Test your characters' undercover mettle
Published: August 29, 2003
If you're thinking of putting an FBI agent in your next story, make sure you paint an accurate picture of your character. According to Alicia Hilton, a former FBI special undercover agent, that image should not include "fast cars, hot sex, flashy designer clothing and mingling with the rich and famous."
Hilton explains in this article that while FBI agents are often portrayed glamorously on television and in books, a real agent's life is very different. However, she points out that there is exciting drama in every agent's life. In her article, she recalls her life as an agent to help writers tap into that excitement, to shape believable characters readers will embrace and to develop plot points.
Take your character through these actual undercover maneuvers and see how he or she fares.
Scenario 1: Your protagonist is an undercover agent (UCA). Subjects of her investigation have paid her to enter a government building and bribe several officials. The subjects insist that she bribe all the clerks on the same day, but the UCA is concerned about being caught by the clerks' supervisor. What does she do?
Scenario 2: Your protagonists are two UCAs. They have been asked to take an agent on a cameo, or initial meeting with the target or targets of an investigation. The agent, a member of a narcotics squad the UCAs have never worked with, is supposed to portray a heroin dealer during his cameo. The UCAs' objective is to order a false passport from a group of terrorists. The passport is supposed to be for the heroin dealer, a false identity that will enable him to facilitate his enterprise. Shortly before the meeting is to take place, the agent who is supposed to do the cameo starts sweating profusely and becomes so nervous he cannot speak. It is too late to abort the meeting. What do the UCAs do?
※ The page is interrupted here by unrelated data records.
EMBL GEMs Dyella jiangningensis SBZ 3 12: genome-scale metabolic model of Dyella jiangningensis SBZ 3 12
Built automatically with CarveMe from the RefSeq genome (Machado et al. 2018, PMID 30192979).

The model has 1792 reactions, 1246 metabolites and 811 genes. Metabolites by compartment: cytosol 830, periplasm 233, extracellular space 183.
The model file names no subsystems; reactions are grouped by the subsystem or pathway that their identifiers have in BiGG, VMH, KEGG or MetaCyc.

Subsystems (reactions, genes):
- Exchange and demand reactions: 184, 0
- Glycerophospholipid metabolism: 162, 20
- Transport, Inner Membrane: 147, 50
- Cofactor and Prosthetic Group Biosynthesis: 118, 105
- Cell Envelope Biosynthesis: 113, 45
- Nucleotide Salvage Pathway: 94, 61
- Alternate Carbon Metabolism: 92, 77
- Transport, Outer Membrane Porin: 81, 6
- Transport: 58, 34
- Membrane Lipid Metabolism: 55, 25
- Transport, extracellular: 46, 20
- Arginine and proline metabolism: 35, 28
- Inorganic Ion Transport and Metabolism: 35, 35
- Murein Recycling: 31, 23
- Transport, Outer Membrane: 28, 19
- Purine and Pyrimidine Biosynthesis: 23, 23
- Reactions with no subsystem: 23, 12
- Tyrosine, Tryptophan, and Phenylalanine Metabolism: 22, 23
- Valine, leucine, and isoleucine metabolism: 19, 15
- Glycolysis / Gluconeogenesis: 19, 26
- Lipopolysaccharide Biosynthesis / Recycling: 19, 16
- Methionine Metabolism: 18, 12
- Lysine metabolism: 16, 8
- Histidine metabolism: 16, 18
- Oxidative Phosphorylation: 16, 33
- Folate Metabolism: 14, 13
- Pentose phosphate pathway: 14, 15
- Threonine and Lysine Metabolism: 13, 17
- Nitrogen metabolism: 12, 13
- Murein Biosynthesis: 12, 10
- Cysteine Metabolism: 11, 16
- PHAs Metabolism: 10, 1
- Pyruvate metabolism: 10, 10
- Citric Acid Cycle: 10, 14
- Amino acids and related molecules: 9, 4
- Glycine and Serine Metabolism: 9, 9
- Alanine and Aspartate Metabolism: 7, 12
- Aromatic Compound degradation: 7, 2
- Glutamate metabolism: 7, 8
- Anaplerotic Reactions: 7, 7
- 4 hydroxyphenylacetate catabolism: 6, 5
- Lipids: 6, 3
- Energy Metabolism: 6, 2
- Tyrosine metabolism: 5, 5
- Methylglyoxal Metabolism: 5, 7
- Fatty acid activation: 5, 2
- Carbohydrates and related molecules: 5, 5
- Vitamins and Cofactor Biosynthesis: 5, 3
- NAD Metabolism: 5, 3
- Aromatic Compounds Degradation, B Ketoadipate pathway: 4, 2
- Amino Acid Metabolism: 4, 4
- Valine, leucine and isoleucine degradation: 4, 2
- Fatty Acid Metabolism: 4, 1
- Xylan Metabolism: 4, 3
- Glycolysis: 3, 4
- Aromatic Acid Breakdown: 3, 2
- Fatty Acid Degradation: 3, 4
- Nucleotide Metabolism: 3, 3
- Redox Metabolism: 3, 2
- Starch and sucrose metabolism: 3, 3
- Glycine, serine and threonine metabolism: 3, 2
- Folate biosynthesis: 3, 1
- Fructose and mannose metabolism: 3, 2
- Galactose metabolism: 3, 1
- Glycine, serine, alanine, and threonine metabolism: 3, 3
- Glyoxylate Metabolism: 3, 1
- Mannan Metabolism: 3, 1
- Nucleotides: 2, 2
- Purine synthesis: 2, 1
- TCA cycle: 2, 2
- Glycerolipid metabolism: 2, 2
- Other Amino Acid Metabolism: 2, 3
- Pyrimidine metabolism: 2, 2
- Riboflavin metabolism: 2, 2
- Central Metabolism: 2, 3
- Sugar Metabolism: 2, 1
- Membrane bioenergetics: 2, 1
- Biomass and maintenance functions: 2, 5
- Gluconeogenesis: 2, 1
- Respiration: 2, 2
- Pentose and glucuronate interconversions: 2, 1
- Thiamine metabolism: 1, 0
- IMP Biosynthesis: 1, 2
- Sulfur metabolism: 1, 0
- Starch metabolism: 1, 1
- Urea cycle/amino group metabolism: 1, 2
- Alternate Carbon and Nitrogen source, Amines and Polyamines Metabolism: 1, 0
- Purine metabolism: 1, 0
- Methane metabolism: 1, 7
- Photosynthesis: 1, 0
- Glycogen Metabolism: 1, 1
- Glyoxylate and dicarboxylate metabolism: 1, 1
- Calvin cycle/Pentose phosphate pathway: 1, 1
- Glutathione metabolism: 1, 1
- Butanoate metabolism: 1, 3
- Terpenoid backbone biosynthesis: 1, 1
- Citrate cycle (TCA cycle): 1, 1
- Anaplerotic Pathway: 1, 0
- Polyprenyl Metabolism: 1, 1
- 1 2 Propanediol Catabolism: 1, 0
- Channel-type facilitator: 1, 1
- Other: 1, 0
- Nitrite metabolism: 1, 1
- Vitamin B6 metabolism: 1, 2
- Pyridoxine Metabolism: 1, 1
- Alternate Carbon source: 1, 0
- Secondary transporters: 1, 1
- Alanine, aspartate and glutamate metabolism: 1, 0
- Oxidoreduction of electron transfer metabolites: 1, 1
- SUC transport: 1, 0
- Phosphate and sulfur: 1, 2
- Lipopolysaccharide biosynthesis: 1, 0
- Cofactor and Prosthetic Group Metabolism: 1, 3
- Tryptophan metabolism: 1, 2
- Nucleotides and nucleic acids: 1, 0
- Aromatic Compounds Degradation, Toluene Pathway: 1, 0

Biomass reaction Biomass reaction: 0.000215957 10-Formyltetrahydrofolate + 0.497466 L-Alanine + 0.000215957 S-Adenosyl-L-methionine + 0.286451 L-Arginine + 0.233442 L-Asparagine + 0.233442 L-Aspartate + 52.4155 ATP + 0.00504062 Calcium + 0.00504062 Chloride + 0.000557809 Coenzyme A + 9.68419e-05 Co2+ + 0.129292 CTP + 0.000686609 Cu2+ + 0.0886878 L-Cysteine + 0.0253397 DATP + 0.0261638 DCTP + 0.0261638 DGTP + 0.0253397 DTTP + 0.000215957 Flavin adenine dinucleotide oxidized + 0.00650293 Fe2+ + 0.00756142 Fe3+ + 0.254849 L-Glutamine + 0.254849 L-Glutamate + 0.59329 Glycine + 0.208303 GTP + 47.0666 H2O + 0.0917461 L-Histidine + 0.281354 L-Isoleucine + 0.189029 Potassium + 0.436303 L-Leucine + 0.332324 L-Lysine + 0.148832 L-Methionine + 0.00840103 Magnesium + 0.000215957 5,10-Methylenetetrahydrofolate + 0.000669178 Mn2+ + 9.68419e-05 Menaquinol 8 + 0.00177318 Nicotinamide adenine dinucleotide + 0.000432883 Nicotinamide adenine dinucleotide phosphate + 0.179414 L-Phenylalanine + 0.214074 L-Proline + 0.000215957 Pyridoxal 5'-phosphate + 0.000215957 Riboflavin + 0.208977 L-Serine + 0.004201 Sulfate + 0.000215957 5,6,7,8-Tetrahydrofolate + 0.000215957 Thiamine diphosphate + 0.245675 L-Threonine + 0.0550478 L-Tryptophan + 0.133541 L-Tyrosine + 0.0968419 Undecaprenyl-diphospho-N-acetylmuramoyl-(N-acetylglucosamine)-L-ala-D-glu-meso-2,6-diaminopimeloyl-D-ala-D-ala + 0.139553 UTP + 0.409798 L-Valine + 0.000330231 Zinc => 52.2462 ADP + 52.2462 H+ + 52.242 Phosphate + 0.749462 Diphosphate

What the real agents did Scenario 1: I brought along several changes of clothing. Between meetings, I returned to my vehicle (parked in the government lot), altered my hairstyle and changed my clothes. I was able to successfully complete all my meetings that day, paying cash bribes to all the corrupt clerks the subjects had asked me to approach. The subjects of my undercover investigation complimented my ingenuity and conducted further business with me.
Scenario 2: My partner and I, the UCAs, ordered the nervous agent who was supposed to do the cameo to stay in the car. We exited the vehicle, met with the terrorists and told them "Mr. Big" did not talk to outsiders. We said we would act as intermediaries, returned to the car, communicated the terrorists' terms to "Mr. Big" and consummated the deal. The terrorists never questioned our actions and we successfully completed a number of subsequent transactions with their organization.